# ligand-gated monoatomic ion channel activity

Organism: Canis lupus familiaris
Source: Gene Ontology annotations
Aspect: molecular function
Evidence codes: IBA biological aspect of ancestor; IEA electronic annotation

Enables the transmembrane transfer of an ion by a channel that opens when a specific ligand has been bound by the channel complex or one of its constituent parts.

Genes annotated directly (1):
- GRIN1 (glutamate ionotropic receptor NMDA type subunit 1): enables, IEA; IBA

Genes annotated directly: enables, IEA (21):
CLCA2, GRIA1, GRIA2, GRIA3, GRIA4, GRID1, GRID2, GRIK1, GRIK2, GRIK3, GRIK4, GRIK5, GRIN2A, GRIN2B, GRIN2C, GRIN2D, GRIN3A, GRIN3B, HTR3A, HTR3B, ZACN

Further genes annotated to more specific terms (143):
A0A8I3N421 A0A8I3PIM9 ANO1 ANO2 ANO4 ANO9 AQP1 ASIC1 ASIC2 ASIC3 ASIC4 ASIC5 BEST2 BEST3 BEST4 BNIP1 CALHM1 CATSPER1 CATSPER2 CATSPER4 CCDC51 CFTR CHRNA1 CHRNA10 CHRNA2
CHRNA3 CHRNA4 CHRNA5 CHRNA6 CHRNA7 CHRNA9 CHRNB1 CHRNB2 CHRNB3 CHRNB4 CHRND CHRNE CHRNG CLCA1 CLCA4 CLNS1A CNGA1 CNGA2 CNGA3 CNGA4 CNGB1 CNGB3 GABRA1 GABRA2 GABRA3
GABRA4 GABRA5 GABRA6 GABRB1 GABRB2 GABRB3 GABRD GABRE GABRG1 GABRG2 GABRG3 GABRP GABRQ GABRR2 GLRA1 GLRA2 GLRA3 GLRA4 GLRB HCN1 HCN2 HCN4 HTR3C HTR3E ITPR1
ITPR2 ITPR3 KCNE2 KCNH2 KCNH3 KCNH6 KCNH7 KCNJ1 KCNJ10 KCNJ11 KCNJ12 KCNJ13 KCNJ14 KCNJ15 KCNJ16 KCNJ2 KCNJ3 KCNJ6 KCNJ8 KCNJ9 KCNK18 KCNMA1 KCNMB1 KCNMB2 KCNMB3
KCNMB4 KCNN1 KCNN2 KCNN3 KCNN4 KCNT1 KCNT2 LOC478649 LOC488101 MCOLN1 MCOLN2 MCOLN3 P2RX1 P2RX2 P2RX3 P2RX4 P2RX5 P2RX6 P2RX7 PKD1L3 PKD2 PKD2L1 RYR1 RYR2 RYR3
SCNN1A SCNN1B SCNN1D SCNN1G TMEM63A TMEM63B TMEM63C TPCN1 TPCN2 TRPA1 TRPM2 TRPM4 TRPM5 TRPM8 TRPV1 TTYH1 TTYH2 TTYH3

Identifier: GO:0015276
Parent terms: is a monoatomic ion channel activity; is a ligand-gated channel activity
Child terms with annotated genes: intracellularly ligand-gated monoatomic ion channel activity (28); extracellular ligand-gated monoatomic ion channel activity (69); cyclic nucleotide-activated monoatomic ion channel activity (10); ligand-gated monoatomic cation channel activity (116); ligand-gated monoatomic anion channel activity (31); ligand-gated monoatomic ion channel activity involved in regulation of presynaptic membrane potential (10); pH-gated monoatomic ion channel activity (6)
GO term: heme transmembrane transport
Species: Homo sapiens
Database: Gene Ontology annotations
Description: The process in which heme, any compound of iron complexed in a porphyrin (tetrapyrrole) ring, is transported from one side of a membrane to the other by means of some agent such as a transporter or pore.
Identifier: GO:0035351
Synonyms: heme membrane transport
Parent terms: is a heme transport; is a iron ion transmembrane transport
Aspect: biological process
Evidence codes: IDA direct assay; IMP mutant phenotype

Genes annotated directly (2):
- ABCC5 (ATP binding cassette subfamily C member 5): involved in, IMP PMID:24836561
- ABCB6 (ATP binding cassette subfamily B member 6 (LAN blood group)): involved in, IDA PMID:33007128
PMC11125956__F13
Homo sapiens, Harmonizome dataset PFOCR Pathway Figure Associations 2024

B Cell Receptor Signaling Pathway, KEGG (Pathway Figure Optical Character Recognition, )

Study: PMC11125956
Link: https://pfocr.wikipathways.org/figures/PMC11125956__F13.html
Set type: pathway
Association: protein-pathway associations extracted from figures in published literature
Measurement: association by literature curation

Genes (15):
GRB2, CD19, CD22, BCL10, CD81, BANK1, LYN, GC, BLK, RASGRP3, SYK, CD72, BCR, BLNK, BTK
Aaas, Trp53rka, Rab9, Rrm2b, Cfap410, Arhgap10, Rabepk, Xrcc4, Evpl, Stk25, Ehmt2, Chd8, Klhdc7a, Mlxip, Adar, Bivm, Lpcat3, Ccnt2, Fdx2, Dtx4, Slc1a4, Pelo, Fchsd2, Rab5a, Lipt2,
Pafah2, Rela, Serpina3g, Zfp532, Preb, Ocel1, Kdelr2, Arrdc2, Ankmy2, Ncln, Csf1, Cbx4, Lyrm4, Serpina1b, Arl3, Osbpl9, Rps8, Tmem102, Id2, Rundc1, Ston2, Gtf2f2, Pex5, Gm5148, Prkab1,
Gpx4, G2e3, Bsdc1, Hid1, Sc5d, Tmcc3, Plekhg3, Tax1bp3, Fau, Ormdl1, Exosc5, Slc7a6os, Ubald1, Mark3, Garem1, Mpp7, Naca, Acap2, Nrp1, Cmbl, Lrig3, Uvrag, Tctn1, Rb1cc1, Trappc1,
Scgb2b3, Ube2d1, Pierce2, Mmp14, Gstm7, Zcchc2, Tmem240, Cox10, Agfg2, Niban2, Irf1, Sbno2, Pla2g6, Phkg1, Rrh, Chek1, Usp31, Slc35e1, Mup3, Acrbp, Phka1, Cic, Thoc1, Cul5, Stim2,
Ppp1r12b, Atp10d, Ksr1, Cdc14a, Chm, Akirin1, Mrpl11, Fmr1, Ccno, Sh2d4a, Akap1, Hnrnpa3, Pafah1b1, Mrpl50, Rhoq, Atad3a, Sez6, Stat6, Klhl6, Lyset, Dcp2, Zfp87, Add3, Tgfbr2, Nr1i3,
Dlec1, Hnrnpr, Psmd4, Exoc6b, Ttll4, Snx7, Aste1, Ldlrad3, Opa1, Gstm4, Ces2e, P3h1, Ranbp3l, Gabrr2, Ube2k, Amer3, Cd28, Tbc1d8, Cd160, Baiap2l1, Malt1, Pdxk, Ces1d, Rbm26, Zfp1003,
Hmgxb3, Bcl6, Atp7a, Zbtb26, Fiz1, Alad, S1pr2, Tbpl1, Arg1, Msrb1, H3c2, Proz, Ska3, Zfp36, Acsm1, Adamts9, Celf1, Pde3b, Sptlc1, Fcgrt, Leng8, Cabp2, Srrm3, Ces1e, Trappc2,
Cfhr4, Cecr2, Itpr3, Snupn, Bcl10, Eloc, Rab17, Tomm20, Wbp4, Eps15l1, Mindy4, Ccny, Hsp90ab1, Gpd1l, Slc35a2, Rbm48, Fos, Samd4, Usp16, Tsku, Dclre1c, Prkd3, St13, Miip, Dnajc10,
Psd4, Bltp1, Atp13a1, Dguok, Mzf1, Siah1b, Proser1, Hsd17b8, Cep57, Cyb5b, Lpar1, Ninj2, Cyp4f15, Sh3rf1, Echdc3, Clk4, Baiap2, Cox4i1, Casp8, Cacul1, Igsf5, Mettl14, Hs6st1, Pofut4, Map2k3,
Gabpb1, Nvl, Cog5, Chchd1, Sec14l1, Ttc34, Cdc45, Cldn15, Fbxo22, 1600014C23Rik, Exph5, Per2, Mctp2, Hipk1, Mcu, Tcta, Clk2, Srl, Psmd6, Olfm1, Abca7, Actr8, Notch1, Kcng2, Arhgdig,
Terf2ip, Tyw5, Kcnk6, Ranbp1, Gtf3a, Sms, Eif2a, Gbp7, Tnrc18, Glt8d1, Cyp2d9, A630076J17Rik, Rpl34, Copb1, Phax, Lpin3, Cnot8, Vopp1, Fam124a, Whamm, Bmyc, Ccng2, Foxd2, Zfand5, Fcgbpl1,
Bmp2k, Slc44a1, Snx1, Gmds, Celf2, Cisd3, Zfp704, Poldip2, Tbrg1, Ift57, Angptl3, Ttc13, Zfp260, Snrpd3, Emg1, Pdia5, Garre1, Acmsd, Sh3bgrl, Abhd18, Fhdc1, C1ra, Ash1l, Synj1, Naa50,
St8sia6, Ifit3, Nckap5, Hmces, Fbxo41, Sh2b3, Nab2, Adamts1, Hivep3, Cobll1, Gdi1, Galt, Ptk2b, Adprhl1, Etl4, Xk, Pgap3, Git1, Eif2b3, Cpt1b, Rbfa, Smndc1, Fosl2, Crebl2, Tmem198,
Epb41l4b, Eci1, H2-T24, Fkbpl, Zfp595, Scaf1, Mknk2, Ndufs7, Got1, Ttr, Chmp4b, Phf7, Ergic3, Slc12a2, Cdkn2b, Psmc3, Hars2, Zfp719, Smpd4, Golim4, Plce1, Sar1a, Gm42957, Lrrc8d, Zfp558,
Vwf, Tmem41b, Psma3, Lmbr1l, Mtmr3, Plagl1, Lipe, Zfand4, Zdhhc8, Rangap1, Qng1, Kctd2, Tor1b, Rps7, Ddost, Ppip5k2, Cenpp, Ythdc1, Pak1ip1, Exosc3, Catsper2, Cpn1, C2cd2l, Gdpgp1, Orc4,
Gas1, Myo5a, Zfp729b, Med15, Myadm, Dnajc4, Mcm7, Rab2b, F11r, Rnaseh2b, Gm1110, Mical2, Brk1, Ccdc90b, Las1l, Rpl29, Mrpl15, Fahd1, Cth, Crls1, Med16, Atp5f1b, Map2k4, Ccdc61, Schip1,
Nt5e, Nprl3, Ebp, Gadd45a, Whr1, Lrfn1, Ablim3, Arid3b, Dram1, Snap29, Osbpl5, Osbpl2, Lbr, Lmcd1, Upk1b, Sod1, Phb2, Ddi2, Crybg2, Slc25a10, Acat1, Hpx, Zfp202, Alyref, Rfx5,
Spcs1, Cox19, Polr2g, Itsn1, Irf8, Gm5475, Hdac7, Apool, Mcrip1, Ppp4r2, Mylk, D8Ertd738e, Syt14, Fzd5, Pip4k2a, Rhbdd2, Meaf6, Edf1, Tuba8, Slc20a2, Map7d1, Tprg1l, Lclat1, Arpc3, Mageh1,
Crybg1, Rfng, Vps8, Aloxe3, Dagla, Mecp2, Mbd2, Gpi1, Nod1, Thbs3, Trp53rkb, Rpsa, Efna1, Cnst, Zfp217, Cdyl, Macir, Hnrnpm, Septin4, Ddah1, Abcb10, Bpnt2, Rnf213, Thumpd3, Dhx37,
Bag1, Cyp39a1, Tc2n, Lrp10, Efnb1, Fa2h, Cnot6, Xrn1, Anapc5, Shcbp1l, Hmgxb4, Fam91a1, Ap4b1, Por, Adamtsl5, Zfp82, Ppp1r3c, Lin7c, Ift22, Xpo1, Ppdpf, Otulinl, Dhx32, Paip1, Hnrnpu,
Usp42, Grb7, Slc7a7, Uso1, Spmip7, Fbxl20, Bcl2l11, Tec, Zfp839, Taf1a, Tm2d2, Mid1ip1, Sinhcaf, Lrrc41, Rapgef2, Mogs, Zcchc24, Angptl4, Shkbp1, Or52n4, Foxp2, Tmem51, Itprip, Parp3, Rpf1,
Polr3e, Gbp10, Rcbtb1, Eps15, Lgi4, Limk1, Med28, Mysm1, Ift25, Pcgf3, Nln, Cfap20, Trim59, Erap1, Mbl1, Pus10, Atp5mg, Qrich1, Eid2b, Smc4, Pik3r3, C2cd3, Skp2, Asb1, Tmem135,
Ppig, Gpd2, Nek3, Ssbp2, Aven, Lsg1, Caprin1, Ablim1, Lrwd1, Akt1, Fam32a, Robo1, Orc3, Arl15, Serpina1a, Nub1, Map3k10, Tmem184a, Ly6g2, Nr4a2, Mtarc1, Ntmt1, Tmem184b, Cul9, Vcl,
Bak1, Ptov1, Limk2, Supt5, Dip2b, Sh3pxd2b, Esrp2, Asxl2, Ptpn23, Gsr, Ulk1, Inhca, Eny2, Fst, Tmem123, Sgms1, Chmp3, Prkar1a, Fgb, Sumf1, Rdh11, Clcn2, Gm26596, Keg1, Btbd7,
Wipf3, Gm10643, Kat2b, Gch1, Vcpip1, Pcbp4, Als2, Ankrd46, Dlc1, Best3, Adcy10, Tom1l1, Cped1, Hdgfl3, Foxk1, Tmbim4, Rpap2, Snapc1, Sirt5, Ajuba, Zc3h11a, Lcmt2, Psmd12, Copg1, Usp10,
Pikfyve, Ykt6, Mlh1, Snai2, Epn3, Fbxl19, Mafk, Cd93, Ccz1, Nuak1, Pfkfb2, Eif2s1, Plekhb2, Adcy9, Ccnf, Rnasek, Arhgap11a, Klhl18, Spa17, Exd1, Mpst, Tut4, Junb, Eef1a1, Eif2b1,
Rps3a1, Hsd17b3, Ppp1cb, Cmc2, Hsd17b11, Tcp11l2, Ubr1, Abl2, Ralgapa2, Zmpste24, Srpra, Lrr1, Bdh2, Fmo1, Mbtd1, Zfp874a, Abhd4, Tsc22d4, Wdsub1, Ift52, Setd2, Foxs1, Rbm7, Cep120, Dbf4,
- - -
— About this task —
Send back an exact copy of only the lines from the line with "Genes annotated directly: enables, IEA" up to and including the line with "A0A8I3N421 A0A8I3PIM9 ANO1" in the data above.

— Result of this task —
Genes annotated directly: enables, IEA (21):
CLCA2, GRIA1, GRIA2, GRIA3, GRIA4, GRID1, GRID2, GRIK1, GRIK2, GRIK3, GRIK4, GRIK5, GRIN2A, GRIN2B, GRIN2C, GRIN2D, GRIN3A, GRIN3B, HTR3A, HTR3B, ZACN

Further genes annotated to more specific terms (143):
A0A8I3N421 A0A8I3PIM9 ANO1 ANO2 ANO4 ANO9 AQP1 ASIC1 ASIC2 ASIC3 ASIC4 ASIC5 BEST2 BEST3 BEST4 BNIP1 CALHM1 CATSPER1 CATSPER2 CATSPER4 CCDC51 CFTR CHRNA1 CHRNA10 CHRNA2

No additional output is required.